**What is required**: Pull every line containing "Acinetobacter" out of the listing below.

++++ The data

Beta-alanine metabolism in Acinetobacter baumannii AB 908 13
Subsystem of AGORA2 Acinetobacter baumannii AB 908 13, a genome-scale metabolic model of Acinetobacter baumannii AB 908 13, version 2.01. It holds 5 reactions and 10 genes.

1. Aminobutyraldehyde Dehydrogenase (ABUTD), EC 1.2.1.-, 1.2.1.19, 1.2.1.3
   4-Aminobutanal + H2O + NAD+ → 4-Aminobutanoate + 2 H+ + NADH  (cytosol)
   Genes: (B763_RS0108385 or B763_RS0112855 or B763_RS0112660 or B763_RS0115965 or B763_RS0112250 or B763_RS0104745 or B763_RS0105430) or B763_RS0116005
   Rhea 19108; KEGG R02549; MetaNetX MNXR95191

2. 4-Aminobutyraldehyde:nad[c]+ oxidoreductase (ABUTR), EC 1.2.1.3
   4-Aminobutanal + H2O + NADP+ ⇌ 4-Aminobutanoate + 2 H+ + NADPH  (cytosol)
   Genes: B763_RS0104745 or B763_RS0115965 or B763_RS0112250 or B763_RS0112855 or B763_RS0112660 or B763_RS0108385 or B763_RS0105430
   MetaNetX MNXR14923

3. Aspartate 1-Decarboxylase (ASP1DC), EC 4.1.1.11, 4.1.1.15
   L-aspartate + H+ → beta-alanine + CO2  (cytosol)
   Genes: 1221267.3.771.peg
   Rhea 19500; KEGG R00489; MetaNetX MNXR96077

4. B-alanine-pyruvate aminotransferase (APATr), EC 2.6.1.18
   beta-alanine + Pyruvate ⇌ L-alanine + 3-oxopropanoate  (cytosol)
   Genes: B763_RS0107060
   MetaNetX MNXR738

5. Beta-Aminopropion Aldehyde:NAD+ Oxidoreductase (BAMPPALDOX)
   beta-Aminopropion aldehyde + H2O + NAD+ → beta-alanine + 2 H+ + NADH  (cytosol)
   Genes: B763_RS0112660 or B763_RS0112855 or B763_RS0108385 or B763_RS0112250 or B763_RS0115965 or B763_RS0104745 or B763_RS0105430
   MetaNetX MNXR95891
Further reactions:
- Coproporphyrin III => Fe-coproporphyrin III. Fe-coproporphyrin III + 2 H+ <=> Coproporphyrin III + Fe2+ (R11329, EC 4.99.1.9). Catalysed by protoporphyrin/coproporphyrin ferrochelatase: KPR0928_05925.
- D-Fructose 6-phosphate => D-Mannose 6-phosphate. D-Mannose 6-phosphate <=> D-Fructose 6-phosphate (R00772, EC 5.3.1.8). Catalysed by mannose-6-phosphate isomerase: KPR0928_12105.
- D-Glucose 1-phosphate => UDP-glucose. UTP + D-Glucose 1-phosphate <=> Diphosphate + UDP-glucose (R00289, EC 2.7.7.9). Catalysed by UTP--glucose-1-phosphate uridylyltransferase: KPR0928_15720, KPR0928_17485.
- UDP-glucose => UDP-glucuronate. UDP-glucose + H2O + 2 NAD+ <=> UDP-glucuronate + 2 NADH + 2 H+ (R00286, EC 1.1.1.22). Catalysed by UDPglucose 6-dehydrogenase: KPR0928_17395.
- Thiamin monophosphate => Thiamine. Thiamin monophosphate + H2O <=> Thiamine + Orthophosphate (R02135, EC 3.1.3.1). Catalysed by alkaline phosphatase: KPR0928_05255.
- 8-Amino-7-(carboxyamino)nonanoate => Dethiobiotin. 8-Amino-7-(carboxyamino)nonanoate + ATP <=> Dethiobiotin + ADP + Orthophosphate (R12934, EC 6.3.3.3). Catalysed by dethiobiotin synthetase: bioD, KPR0928_12410.
- Chorismate => 4-Amino-4-deoxychorismate. Chorismate + L-Glutamine <=> 4-Amino-4-deoxychorismate + L-Glutamate (R01716, EC 2.6.1.85). Catalysed by para-aminobenzoate synthetase component II: KPR0928_23900; para-aminobenzoate synthetase component I: pabB (KPR0928_16380).
- 4-Amino-4-deoxychorismate => 4-Aminobenzoate. 4-Amino-4-deoxychorismate <=> 4-Aminobenzoate + Pyruvate (R05553, EC 4.1.3.38). Catalysed by 4-amino-4-deoxychorismate lyase: KPR0928_10030.
- Phylloquinone => Phylloquinol. Phylloquinone + NADH + H+ <=> Phylloquinol + NAD+ (R03816, EC 1.6.5.2). Catalysed by NAD(P)H dehydrogenase (quinone): KPR0928_03090; NAD(P)H dehydrogenase (quinone): KPR0928_09705; NAD(P)H dehydrogenase (quinone): KPR0928_02335.
- Heme => Heme O. Heme + H2O + trans,trans-Farnesyl diphosphate <=> Heme O + Diphosphate (R07411, EC 2.5.1.141). Catalysed by heme o synthase: KPR0928_05580.
- GTP => 7,8-Dihydroneopterin 3'-triphosphate. GTP + H2O <=> 7,8-Dihydroneopterin 3'-triphosphate + Formate (R00424, EC 3.5.4.16). Catalysed by GTP cyclohydrolase IA: folE.
- 7,8-Dihydroneopterin 3'-triphosphate => 6-Pyruvoyltetrahydropterin. 7,8-Dihydroneopterin 3'-triphosphate <=> 6-Pyruvoyltetrahydropterin + Triphosphate (R04286, EC 4.2.3.12). Catalysed by 6-pyruvoyltetrahydropterin/6-carboxytetrahydropterin synthase: KPR0928_20380.
- 4-Methyl-5-(2-phosphooxyethyl)thiazole + 4-Amino-5-hydroxymethyl-2-methylpyrimidine diphosphate => Thiamin monophosphate. 4-Amino-5-hydroxymethyl-2-methylpyrimidine diphosphate + 4-Methyl-5-(2-phosphooxyethyl)thiazole <=> Diphosphate + Thiamin monophosphate (R03223, EC 2.5.1.3). Catalysed by thiamine-phosphate pyrophosphorylase: KPR0928_01160.
- Menaquinone => Menaquinol. Menaquinone + H+ + NADH <=> Menaquinol + NAD+ (R02964, EC 1.6.5.2). Catalysed by NAD(P)H dehydrogenase (quinone): KPR0928_03090; NAD(P)H dehydrogenase (quinone): KPR0928_09705; NAD(P)H dehydrogenase (quinone): KPR0928_02335.
- NAD+ => NADP+. ATP + NAD+ <=> ADP + NADP+ (R00104, EC 2.7.1.23). Catalysed by NAD+ kinase: ppnK (KPR0928_19585).
- Dihydrofolate <=> Folate. Dihydrofolate + NAD+ <=> Folate + NADH + H+ (R02235, EC 1.5.1.3). Catalysed by dihydrofolate reductase: folA.
- Folate => Tetrahydrofolate. Tetrahydrofolate + 2 NAD+ <=> Folate + 2 NADH + 2 H+ (R00937, EC 1.5.1.3). Catalysed by dihydrofolate reductase: folA.
- Tetrahydrofolate <=> THF-L-glutamate. ATP + Tetrahydrofolate + L-Glutamate <=> ADP + Orthophosphate + THF-L-glutamate (R00942, EC 6.3.2.17). Catalysed by dihydrofolate synthase / folylpolyglutamate synthase: KPR0928_18430.
- Folate => Tetrahydrofolate. Tetrahydrofolate + 2 NADP+ <=> Folate + 2 NADPH + 2 H+ (R00940, EC 1.5.1.3). Catalysed by dihydrofolate reductase: folA.
- Dihydrofolate <=> Folate. Dihydrofolate + NADP+ <=> Folate + NADPH + H+ (R02236, EC 1.5.1.3). Catalysed by dihydrofolate reductase: folA.
- UDP-glucuronate <=> UDP-D-galacturonate (R01385, EC 5.1.3.6). Catalysed by UDP-glucuronate 4-epimerase: KPR0928_17390.
- Thiamine => 5-(2-Hydroxyethyl)-4-methylthiazole + 4-Amino-5-hydroxymethyl-2-methylpyrimidine. Thiamine + H2O <=> 4-Amino-5-hydroxymethyl-2-methylpyrimidine + 5-(2-Hydroxyethyl)-4-methylthiazole + H+ (R02133, EC 3.5.99.2). Catalysed by thiaminase (transcriptional activator TenA): KPR0928_13290, KPR0928_13705.
- 4-Amino-5-hydroxymethyl-2-methylpyrimidine => 4-Amino-2-methyl-5-(phosphooxymethyl)pyrimidine. ATP + 4-Amino-5-hydroxymethyl-2-methylpyrimidine <=> ADP + 4-Amino-2-methyl-5-(phosphooxymethyl)pyrimidine (R03471, EC 2.7.1.49). Catalysed by hydroxymethylpyrimidine/phosphomethylpyrimidine kinase: KPR0928_17660.
- 5-(2-Hydroxyethyl)-4-methylthiazole => 4-Methyl-5-(2-phosphooxyethyl)thiazole. ATP + 5-(2-Hydroxyethyl)-4-methylthiazole <=> ADP + 4-Methyl-5-(2-phosphooxyethyl)thiazole (R04448, EC 2.7.1.50). Catalysed by hydroxyethylthiazole kinase: KPR0928_17665.
- Enzyme N6-(dihydrolipoyl)lysine <=> Enzyme N6-(lipoyl)lysine. Enzyme N6-(dihydrolipoyl)lysine + NAD+ <=> Enzyme N6-(lipoyl)lysine + NADH + H+ (R07618, EC 1.8.1.4). Catalysed by dihydrolipoyl dehydrogenase: KPR0928_04235.
- Pyridoxal <=> Pyridoxal phosphate. ATP + Pyridoxal <=> ADP + Pyridoxal phosphate (R00174, EC 2.7.1.35). Catalysed by pyridoxine kinase: KPR0928_14560, pdxK (KPR0928_18740).
- L-Methionine => S-Adenosyl-L-methionine. Orthophosphate + Diphosphate + S-Adenosyl-L-methionine <=> ATP + L-Methionine + H2O (R00177, EC 2.5.1.6). Catalysed by S-adenosylmethionine synthetase: KPR0928_21645.
- Nicotinamide => Nicotinate. Nicotinamide + H2O <=> Nicotinate + Ammonia (R01268, EC 3.5.1.19). Catalysed by nicotinamidase/pyrazinamidase: KPR0928_10570.
- Nicotinate => Nicotinate D-ribonucleotide. Nicotinate D-ribonucleotide + Diphosphate + ADP + Orthophosphate <=> Nicotinate + 5-Phospho-alpha-D-ribose 1-diphosphate + ATP + H2O + H+ (R01724, EC 6.3.4.21). Catalysed by nicotinate phosphoribosyltransferase: KPR0928_09140.
- Cob(I)alamin => Cobamide coenzyme. ATP + Cob(I)alamin <=> Triphosphate + Cobamide coenzyme (R01492, EC 2.5.1.154, 2.5.1.17). Catalysed by cob(I)alamin adenosyltransferase: KPR0928_22545; ethanolamine utilization cobalamin adenosyltransferase: KPR0928_18875; cob(I)alamin adenosyltransferase: KPR0928_10915.
- Pyridoxine <=> Pyridoxine phosphate. ATP + Pyridoxine <=> ADP + Pyridoxine phosphate (R01909, EC 2.7.1.35). Catalysed by pyridoxine kinase: KPR0928_14560, pdxK.
- L-Cysteine => [Enzyme]-S-sulfanylcysteine. [Enzyme]-cysteine + L-Cysteine <=> [Enzyme]-S-sulfanylcysteine + L-Alanine (R07460, EC 2.8.1.7). Catalysed by cysteine desulfurase: KPR0928_19205.
- Octanoic acid => [Lipoyl-carrier protein E2]-N6-octanoyl-L-lysine. ATP + Octanoic acid + Lipoyl-carrier protein E2 <=> [Lipoyl-carrier protein E2]-N6-octanoyl-L-lysine + AMP + Diphosphate (R12429, EC 6.3.1.20). Catalysed by lipoate---protein ligase: lplA (KPR0928_03550).
- 7,8-Dihydrobiopterin => Tetrahydrobiopterin. Tetrahydrobiopterin + NADP+ <=> 7,8-Dihydrobiopterin + NADPH + H+ (R11765, EC 1.5.1.3). Catalysed by dihydrofolate reductase: folA.
- THF-polyglutamate <=> THF-polyglutamate. ATP + THF-polyglutamate(n) + L-Glutamate <=> ADP + Orthophosphate + THF-polyglutamate(n+1) (R04241, EC 6.3.2.17). Catalysed by dihydrofolate synthase / folylpolyglutamate synthase: KPR0928_18430.

Other genes on the map:
- KPR0928_22930: hypothetical protein [K24843]

Modules complete in this genome:
- Riboflavin biosynthesis, plants and bacteria, GTP => riboflavin/FMN/FAD (M00125)
- Tetrahydrofolate biosynthesis, GTP => THF (M00126)
- Thiamine biosynthesis, prokaryotes, AIR (+ DXP/tyrosine) => TMP/TPP (M00127)
- Adenine ribonucleotide biosynthesis, IMP => ADP,ATP (M00049)
- De novo pyrimidine biosynthesis, glutamine (+ PRPP) => UMP (M00051)
- Pyrimidine ribonucleotide biosynthesis, UMP => UDP/UTP,CDP/CTP (M00052)
- NAD biosynthesis, aspartate => quinolinate => NAD (M00115)
- Menaquinone biosynthesis, chorismate (+ polyprenyl-PP) => menaquinol (M00116)
- Ubiquinone biosynthesis, prokaryotes, chorismate (+ polyprenyl-PP) => ubiquinol (M00117)
- Glutathione biosynthesis, glutamate => glutathione (M00118)
- Pantothenate biosynthesis, valine/L-aspartate => pantothenate (M00119)
- Coenzyme A biosynthesis, pantothenate => CoA (M00120)
- Heme biosynthesis, plants and bacteria, glutamate => heme (M00121)
- Cobalamin biosynthesis, cobyrinate a,c-diamide => cobalamin (M00122)
- Biotin biosynthesis, pimeloyl-ACP/CoA => biotin (M00123)
- Pyridoxal phosphate biosynthesis, erythrose-4P => pyridoxal-P (M00124)
- Pimeloyl-ACP biosynthesis, BioC-BioH pathway, malonyl-ACP => pimeloyl-ACP (M00572)
- Siroheme biosynthesis, glutamyl-tRNA => siroheme (M00846)
- Lipoic acid biosynthesis, plants and bacteria, octanoyl-ACP => dihydrolipoyl-E2/H (M00881)
- Molybdenum cofactor biosynthesis, GTP => molybdenum cofactor (M00880)
- Ubiquinone biosynthesis, O2-independent, prokaryotes, chorismate (+ polyprenyl-PP) => ubiquinol (M00989)
One subsystem of DF (cumbof/muODE), a genome-scale metabolic model of an organism or community that the file does not name: 6 reactions and 7 genes.

1. 1-Deoxy-D-xylulose-5-phosphate pyruvate-lyase (carboxylating), EC 2.2.1.7
   H+ + Pyruvate + Glyceraldehyde3-phosphate => CO2 + 1-deoxy-D-xylulose5-phosphate  (cytosol)
   Genes: CP102279_1_1625 or CP102279_1_2601

2. thiazole synthase, EC 2.8.1.10
   1-deoxy-D-xylulose5-phosphate + C-terminal Gly-NH-CH(2)-C(O)SH residue + Iminoglycine => 2 H2O + C-terminal Gly-Gly residue + (2R,5Z)-4-methyl-5-[2-(phosphonatooxy)ethylidene]-2,5-dihydro-1,3-thiazole-2-carboxylate  (cytosol)
   Genes: CP102279_1_1942

3. ATP:[ThiS] adenylyltransferase, EC 2.7.7.73
   ATP + C-terminal Gly-Gly residue => PPi + Adenylated-ThiS-Proteins  (cytosol)
   Genes: CP102279_1_866

4. RXN-9788, EC 2.8.1.7
   2 Reducedferredoxin + a ThiI persulfide + Adenylated-ThiS-Proteins => AMP + 2 Oxidizedferredoxin + a [ThiI sulfur-carrier protein]-L-cysteine + C-terminal Gly-NH-CH(2)-C(O)SH residue  (cytosol)
   Genes: CP102279_1_1120 or CP102279_1_1576

5. RXN-9787, EC 2.8.1.7
   L-Cysteine + a [ThiI sulfur-carrier protein]-L-cysteine => L-Alanine + a ThiI persulfide  (cytosol)
   Genes: CP102279_1_1120 or CP102279_1_1576

6. 2-iminoacetate synthase, EC 4.1.99.19
   NADPH + S-Adenosyl-L-methionine + L-Tyrosine => H+ + NADP + L-Methionine + p-Cresol + 5'-Deoxyadenosine + Iminoglycine  (cytosol)
   Genes: CP102279_1_1941

Subsystem: THIAZOLE-SYN-GS1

++++++++

**Answer section**:
Beta-alanine metabolism in Acinetobacter baumannii AB 908 13
Subsystem of AGORA2 Acinetobacter baumannii AB 908 13, a genome-scale metabolic model of Acinetobacter baumannii AB 908 13, version 2.01. It holds 5 reactions and 10 genes.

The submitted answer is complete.